At the very minimum, Noorchasm said in a letter to FDA officials, “Pfizer and Moderna should “institute clear recommendations to clinicians that they delay immunization in any recently convalescent patients, as well as, any known symptomatic or asymptomatic carriers — and to actively screen as many patients with high cardiovascular risk as is reasonably possible, in order to detect the presence of SARS-CoV-2, prior to vaccinating them.”

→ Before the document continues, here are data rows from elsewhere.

A KEGG organism pathway
Organism: Tenacibaculum finnmarkense (Prokaryotes > Bacteria > Bacteroidota > Tenacibaculum)

## Reactions
  L-Glutamate <=> Ammonia + 2-Oxoglutarate. L-Glutamate + NADP+ + H2O <=> 2-Oxoglutarate + Ammonia + NADPH + H+ (R00248, EC 1.4.1.4). Catalysed by glutamate dehydrogenase (NADP+): gdhA (PJJ26_12335).
  L-Glutamate => L-Glutamine. ATP + L-Glutamate + Ammonia <=> ADP + Orthophosphate + L-Glutamine (R00253, EC 6.3.1.2). Catalysed by glutamine synthetase: PJJ26_10305, PJJ26_10310.
  L-Glutamine => Ammonia + L-Glutamate. L-Glutamine + H2O <=> L-Glutamate + Ammonia (R00256, EC 6.3.5.5). Catalysed by carbamoyl-phosphate synthase large subunit: carB (PJJ26_04990); carbamoyl-phosphate synthase small subunit: carA (PJJ26_04435).
  L-Glutamine => Carbamoyl phosphate. 2 ATP + L-Glutamine + HCO3- + H2O <=> 2 ADP + Orthophosphate + L-Glutamate + Carbamoyl phosphate (R00575, EC 6.3.5.5). Catalysed by carbamoyl-phosphate synthase large subunit: carB; carbamoyl-phosphate synthase small subunit: carA.
  2-Oxoglutaramate => 2-Oxoglutarate. 2-Oxoglutaramate + H2O <=> 2-Oxoglutarate + Ammonia (R00269, EC 3.5.1.3). Catalysed by omega-amidase: PJJ26_01350.
  L-Glutamine => D-Glucosamine 6-phosphate. L-Glutamine + D-Fructose 6-phosphate <=> L-Glutamate + D-Glucosamine 6-phosphate (R00768, EC 2.6.1.16). Catalysed by glutamine---fructose-6-phosphate transaminase (isomerizing): glmS (PJJ26_12315).
  L-Glutamine => 5-Phosphoribosylamine. 5-Phosphoribosylamine + Diphosphate + L-Glutamate <=> L-Glutamine + 5-Phospho-alpha-D-ribose 1-diphosphate + H2O (R01072, EC 2.4.2.14). Catalysed by amidophosphoribosyltransferase: PJJ26_12765.
  (S)-1-Pyrroline-5-carboxylate <=> L-Glutamate. (S)-1-Pyrroline-5-carboxylate + NAD+ + 2 H2O <=> L-Glutamate + NADH + H+ (R00707, EC 1.2.1.88). Catalysed by 1-pyrroline-5-carboxylate dehydrogenase: pruA (PJJ26_12870).
  (S)-1-Pyrroline-5-carboxylate <=> L-Glutamate. (S)-1-Pyrroline-5-carboxylate + NADP+ + 2 H2O <=> L-Glutamate + NADPH + H+ (R00708, EC 1.2.1.88). Catalysed by 1-pyrroline-5-carboxylate dehydrogenase: pruA.
  Pyruvate => L-Alanine. L-Alanine + NAD+ + H2O <=> Pyruvate + Ammonia + NADH + H+ (R00396, EC 1.4.1.1). Catalysed by alanine dehydrogenase: PJJ26_05315.
  2-Oxosuccinamate => Oxaloacetate. 2-Oxosuccinamate + H2O <=> Oxaloacetate + Ammonia (R00348, EC 3.5.1.3). Catalysed by omega-amidase: PJJ26_01350.
  L-Aspartate <=> Oxaloacetate. L-Aspartate + 2-Oxoglutarate <=> Oxaloacetate + L-Glutamate (R00355, EC 2.6.1.1). Catalysed by aspartate aminotransferase: PJJ26_06920, PJJ26_12915.
  L-Asparagine => L-Aspartate. L-Asparagine + H2O <=> L-Aspartate + Ammonia (R00485, EC 3.5.1.1). Catalysed by L-asparaginase: PJJ26_02245.
  L-Aspartate <=> L-Asparagine. ATP + L-Aspartate + L-Glutamine + H2O <=> AMP + Diphosphate + L-Asparagine + L-Glutamate (R00578, EC 6.3.5.4). Catalysed by asparagine synthase (glutamine-hydrolysing): asnB (PJJ26_10505).
  L-Aspartate => N6-(1,2-Dicarboxyethyl)-AMP. GTP + IMP + L-Aspartate <=> GDP + Orthophosphate + N6-(1,2-Dicarboxyethyl)-AMP (R01135, EC 6.3.4.4). Catalysed by adenylosuccinate synthase: PJJ26_05845.
  N6-(1,2-Dicarboxyethyl)-AMP => Fumarate. N6-(1,2-Dicarboxyethyl)-AMP <=> Fumarate + AMP (R01083, EC 4.3.2.2). Catalysed by adenylosuccinate lyase: purB (PJJ26_06610).
  L-Aspartate => N-Carbamoyl-L-aspartate. Carbamoyl phosphate + L-Aspartate <=> Orthophosphate + N-Carbamoyl-L-aspartate (R01397, EC 2.1.3.2). Catalysed by aspartate carbamoyltransferase catalytic subunit: PJJ26_09350.

## Compounds on the map
Ammonia; Pyruvate; L-Glutamate; 2-Oxoglutarate; Oxaloacetate; L-Alanine; Succinate; L-Aspartate; L-Glutamine; Fumarate; L-Asparagine; Citrate; Carbamoyl phosphate; Succinate semialdehyde; 4-Aminobutanoate; D-Glucosamine 6-phosphate; D-Aspartate; N-Carbamoyl-L-aspartate; 2-Oxoglutaramate; N-Acetyl-L-aspartate; 2-Oxosuccinamate; 5-Phosphoribosylamine; N-(L-Arginino)succinate; N6-(1,2-Dicarboxyethyl)-AMP; (S)-1-Pyrroline-5-carboxylate; N-Acetylaspartylglutamate; beta-Citryl-L-glutamate; N-Acetylaspartylglutamylglutamate

This pathway is Alanine, aspartate and glutamate metabolism - Tenacibaculum finnmarkense.
KEGG pathway tfi00250
Class: Metabolism > Amino acid metabolism

## Related pathways
  Glycolysis / Gluconeogenesis; Citrate cycle (TCA cycle); Arginine biosynthesis; Purine metabolism; Pyrimidine metabolism; Glycine, serine and threonine metabolism; Monobactam biosynthesis; Lysine biosynthesis; Arginine and proline metabolism; Histidine metabolism; beta-Alanine metabolism; Cyanoamino acid metabolism; D-Amino acid metabolism; Glutathione metabolism; Amino sugar and nucleotide sugar metabolism; Pyruvate metabolism; Glyoxylate and dicarboxylate metabolism; Butanoate metabolism; C5-Branched dibasic acid metabolism; Nicotinate and nicotinamide metabolism; Pantothenate and CoA biosynthesis; Porphyrin metabolism; Nitrogen metabolism
MapMan bin: Cellular respiration > oxidative phosphorylation > cytochrome c oxidase complex > core components > component COX3
Species: Allium sativum
Database: MapMan bin assignment (PLAZA 5.0)
Identifier: 2.4.5.1.3
Parent terms: is a Cellular respiration > oxidative phosphorylation > cytochrome c oxidase complex > core components

Genes assigned to this bin (1):
- Asa0G02714
Carbohydrate metabolism > oxidative pentose phosphate pathway > oxidative phase > 6-phosphogluconate dehydrogenase
Populus trichocarpa, MapMan bin assignment (PLAZA 5.0)

Identifier: 3.9.1.3
Parent terms: is a Carbohydrate metabolism > oxidative pentose phosphate pathway > oxidative phase

Genes assigned to this bin (6):
LOC112323211, LOC18107450, LOC7458220, LOC7468394, LOC7472723, LOC7485943
A KEGG organism pathway
Organism: Corynebacterium comes (Prokaryotes > Bacteria > Actinomycetota > Corynebacterium)

## Reaction sequence 1
1) Nitrate <=> Nitrite. Nitrite + Acceptor + H2O <=> Nitrate + Reduced acceptor (R00798, EC 1.7.99.-). Catalysed by nitrate reductase / nitrite oxidoreductase, alpha subunit: narG (CETAM_05360); nitrate reductase / nitrite oxidoreductase, beta subunit: narY (CETAM_05355); nitrate reductase gamma subunit: narX1 (CETAM_05345).
2) Nitrite => Nitric oxide. Nitric oxide + H2O + Ferricytochrome c <=> Nitrite + Ferrocytochrome c + H+ (R00783, EC 1.7.2.1). Catalysed by nitrite reductase (NO-forming): aniA (CETAM_05395). Alternatively: Nitric oxide + H2O + Oxidized azurin <=> Nitrite + Reduced azurin + H+ (R00785, EC 1.7.2.1). Catalysed by nitrite reductase (NO-forming): aniA.
3) Nitric oxide => Nitrous oxide. Reaction R00294. No gene of this genome is placed on this step.
4) Nitrous oxide => Nitrogen. Reaction R02804. No gene of this genome is placed on this step.

## Further reactions
- Nitrate => Nitrite. Nitrate + Hydroquinone <=> Nitrite + Quinone + H2O (R09497, EC 1.7.5.1). Catalysed by nitrate reductase / nitrite oxidoreductase, alpha subunit: narG; nitrate reductase / nitrite oxidoreductase, beta subunit: narY; nitrate reductase gamma subunit: narX1.
- Ammonia => L-Glutamine. ATP + L-Glutamate + Ammonia <=> ADP + Orthophosphate + L-Glutamine (R00253, EC 6.3.1.2). Catalysed by glutamine synthetase: glnA1 (CETAM_00455), glnA2 (CETAM_08995), glnA3 (CETAM_09120).
- L-Glutamate <=> Ammonia. L-Glutamate + NADP+ + H2O <=> 2-Oxoglutarate + Ammonia + NADPH + H+ (R00248, EC 1.4.1.13, 1.4.1.4). Catalysed by glutamate dehydrogenase (NADP+): gdhA (CETAM_08440); glutamate synthase (NADPH) large chain: gltB1 (CETAM_01055); glutamate synthase (NADPH) small chain: gltB2 (CETAM_01060).
- L-Glutamine => L-Glutamate. 2 L-Glutamate + NADP+ <=> L-Glutamine + 2-Oxoglutarate + NADPH + H+ (R00114, EC 1.4.1.13). Catalysed by glutamate synthase (NADPH) large chain: gltB1; glutamate synthase (NADPH) small chain: gltB2.
- CO2 => HCO3-. HCO3- + H+ <=> CO2 + H2O (R10092, EC 4.2.1.1). Catalysed by carbonic anhydrase: cynT (CETAM_11525).
- 2-Nitropropane => Nitrite. Ethylnitronate + Oxygen + Reduced FMN <=> Acetaldehyde + Nitrite + FMN + H2O (R00025, EC 1.13.12.16). Catalysed by nitronate monooxygenase: CETAM_04035.

## Other genes on the map
- narK (CETAM_05365): Nitrate/nitrite transporter NarK [K02575]
- cmpC (CETAM_05765): Bicarbonate transport ATP-binding protein CmpC [K15576]
- cmpB (CETAM_05760): Bicarbonate transport system permease protein CmpB [K15577]
- cmpD (CETAM_05755): Bicarbonate transport ATP-binding protein CmpD [K15578; EC 7.3.2.4]

This pathway is Nitrogen metabolism - Corynebacterium comes.
KEGG pathway ccoe00910
Class: Metabolism > Energy metabolism
# Monobactam biosynthesis - Ancylobacter sp. TS-1
KEGG pathway anc00261
Organism: Ancylobacter sp. TS-1 (Prokaryotes > Bacteria > Alphaproteobacteria > Ancylobacter)
Class: Metabolism > Biosynthesis of other secondary metabolites

Monobactams are beta-lactam antibiotics containing a monocyclic beta-lactam nucleus, which is structurally different from penicillin and cephalosporin core structures with another fused ring. This diagram shows biosynthesis of nocardicin A, a naturally occurring monobactam, via the pentapeptide formed by condensation of L-4-hydroxyphenylglycine (L-pHPG), L-arginine and L-serine. Other naturally occurring monobactams are also shown but the biosynthetic pathway is not yet fully characterized. Sulfazecin and other 3-aminomonobactamic acid derivatives are derived from serine or threonine, and tabtoxinine-beta-lactam is a phytotoxin. Aztreonam, a synthetic monobactam originally isolated as SQ 26,180 from Chromobacterium violaceum, is the first clinically used monobactam.

Reactions
* L-Aspartate => 4-Phospho-L-aspartate. ATP + L-Aspartate <=> ADP + 4-Phospho-L-aspartate (R00480, EC 2.7.2.4). Catalysed by aspartate kinase: GBB76_08190.
* Sulfate => Adenylyl sulfate. ATP + Sulfate <=> Diphosphate + Adenylyl sulfate (R00529, EC 2.7.7.4). Catalysed by bifunctional enzyme CysN/CysC: cysC (GBB76_10480); sulfate adenylyltransferase subunit 2: cysD (GBB76_10485).
* Pyruvate + L-Aspartate 4-semialdehyde => (2S,4S)-4-Hydroxy-2,3,4,5-tetrahydrodipicolinate. L-Aspartate 4-semialdehyde + Pyruvate <=> (2S,4S)-4-Hydroxy-2,3,4,5-tetrahydrodipicolinate + H2O (R10147, EC 4.3.3.7). Catalysed by 4-hydroxy-tetrahydrodipicolinate synthase: GBB76_03560, GBB76_06230.
* (2S,4S)-4-Hydroxy-2,3,4,5-tetrahydrodipicolinate => 2,3,4,5-Tetrahydrodipicolinate. 2,3,4,5-Tetrahydrodipicolinate + NAD+ + H2O <=> (2S,4S)-4-Hydroxy-2,3,4,5-tetrahydrodipicolinate + NADH + H+ (R04198, EC 1.17.1.8). Catalysed by 4-hydroxy-tetrahydrodipicolinate reductase: GBB76_16490, dapB (GBB76_09705).
* (2S,4S)-4-Hydroxy-2,3,4,5-tetrahydrodipicolinate => 2,3,4,5-Tetrahydrodipicolinate. 2,3,4,5-Tetrahydrodipicolinate + NADP+ + H2O <=> (2S,4S)-4-Hydroxy-2,3,4,5-tetrahydrodipicolinate + NADPH + H+ (R04199, EC 1.17.1.8). Catalysed by 4-hydroxy-tetrahydrodipicolinate reductase: GBB76_16490, dapB.
* (S)-4-Hydroxymandelate => 4-Hydroxyphenylglyoxylate. (S)-4-Hydroxymandelate + Oxygen <=> 4-Hydroxyphenylglyoxylate + Hydrogen peroxide (R06633, EC 1.1.3.46). Catalysed by 4-hydroxymandelate oxidase: GBB76_07300.

Other genes on the map
* GBB76_08660: aspartate-semialdehyde dehydrogenase [K00133; EC 1.2.1.11]
Fatty acid synthesis in Robiginitalea biformata HTCC2501
Subsystem of EMBL GEMs Robiginitalea biformata HTCC2501, a genome-scale metabolic model of Robiginitalea biformata HTCC2501. It holds 3 reactions and 2 genes.
The model file names no subsystems; reactions are grouped by the subsystem or pathway that their identifiers have in BiGG, VMH, KEGG or MetaCyc.

- Acetyl-CoA + 23 H+ + 8 Malonyl-CoA + 16 NADPH -> 8 CO2 + 9 CoA + 7 H2O + 16 NADP+ + Octadecanoate (n-C18:0) in the cytosol. B-ketoacyl synthetase (octadecanoate) (EC 2.3.1.41), encoded by WP_015753492.1 and WP_041327432.1.
- Acetyl-CoA + 22 H+ + 8 Malonyl-CoA + 15 NADPH -> 8 CO2 + 9 CoA + 7 H2O + 15 NADP+ + Octadecenoate (n-C18:1) in the cytosol. B-ketoacyl synthetase (n-C18:1), encoded by WP_015753492.1 and WP_041327432.1.
- Acetyl-CoA + 19 H+ + 7 Malonyl-CoA + 13 NADPH -> 7 CO2 + 8 CoA + 6 H2O + Hexadecenoate (n-C16:1) + 13 NADP+ in the cytosol. B-ketoacyl synthetase (n-C16:1), encoded by WP_015753492.1 and WP_041327432.1.
Minicystis-rosea (paromita98/RECONSTRUCTION-OF-GENOME-SCALE-METABOLIC-MODEL): UMP biosynthesis I
Organism: Minicystis rosea
8 reactions and 4 genes.

reaction | equation | compartment | EC | gene rule | PMID
hydrogen-carbonate:L-glutamine amido-ligase (ADP-forming, carbamate-phosphorylating) | H2O + 2 ATP + L-Glutamine + H2CO3 → 2 H+ + 2 ADP + Phosphate + L-Glutamate + Carbamoylphosphate | cytosol | 6.3.5.5, 2.7.2.9 | NZ_CP016211_1_13048264_13049361 and NZ_CP016211_1_13049392_13052574 | -
Carbamoyl-phosphate:L-aspartate carbamoyltransferase | Carbamoylphosphate + L-Aspartate ⇌ H+ + Phosphate + N-Carbamoyl-L-aspartate | cytosol | 2.1.3.2 | - | -
(S)-Dihydroorotate amidohydrolase | H2O + S-Dihydroorotate ⇌ H+ + N-Carbamoyl-L-aspartate | cytosol | 3.5.2.3 | NZ_CP016211_1_4453799_4452582 | -
rxn07456 | NH3 + 2 ATP + H2CO3 → 2 H+ + 2 ADP + Phosphate + Carbamoylphosphate | cytosol | 6.3.5.5, 2.7.2.9 | NZ_CP016211_1_13048264_13049361 and NZ_CP016211_1_13049392_13052574 | -
(S)-dihydroorotate:quinone oxidoreductase | S-Dihydroorotate + Ubiquinone-8 → Orotate + Ubiquinol-8 | cytosol | 1.3.98.1, 1.3.3.1 | NZ_CP016211_1_10025463_10026368 | -
Orotidine-5'-phosphate:diphosphate phospho-alpha-D-ribosyl-transferase | PRPP + Orotate → H+ + PPi + Orotidylic acid | cytosol | 2.4.2.10 | - | -
orotidine-5'-phosphate carboxy-lyase (UMP-forming) | H+ + Orotidylic acid → CO2 + UMP | cytosol | 4.1.1.23 | - | -
5-fluorouridine monophosphate:diphosphate phospho-alpha-D-ribosyl-transferase | PRPP + 5-FU → PPi + 5-Fluorouridine monophosphate | cytosol | 2.4.2.10 | - | -

Genes: NZ_CP016211_1_13048264_13049361, NZ_CP016211_1_13049392_13052574, NZ_CP016211_1_4453799_4452582, NZ_CP016211_1_10025463_10026368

On March 19, 32-year-old Benjamin Goodman died after receiving Johnson & Johnson’s experimental COVID vaccine. According to a Facebook post by his step-mother, Goodman knew his family’s difficult history with vaccines but got vaccinated at a pop-up vaccine site at a local Walgreen’s because people were pushing the travel pass.
Goodman felt ill, experienced a headache, woke up with a fever and chills at 1 a.m., went into cardiac arrest at 4 a.m. and was declared dead two hours later. Like many others, Goodman had not been tested to see if he had previously had COVID or was recently infected.
Noorchasm sent a third communication to the FDA warning that deaths like Goodman’s could have been prevented, and that there will be more deaths unless people are screened before being vaccinated. As The Defender reported earlier this month, Noorchashm believes that a #ScreenB4Vaccine campaign could save millions from vaccine injuries.
“We are deploying this defensive weapon [the COVID vaccine] wildly indiscriminately in the midst of a pandemic outbreak, while many are ‘the recently infected.’ It is my professional opinion as an immunologist and physician that this indiscriminate vaccination is a clear and present danger to a subset of the already infected,” Noorchasm told The Defender.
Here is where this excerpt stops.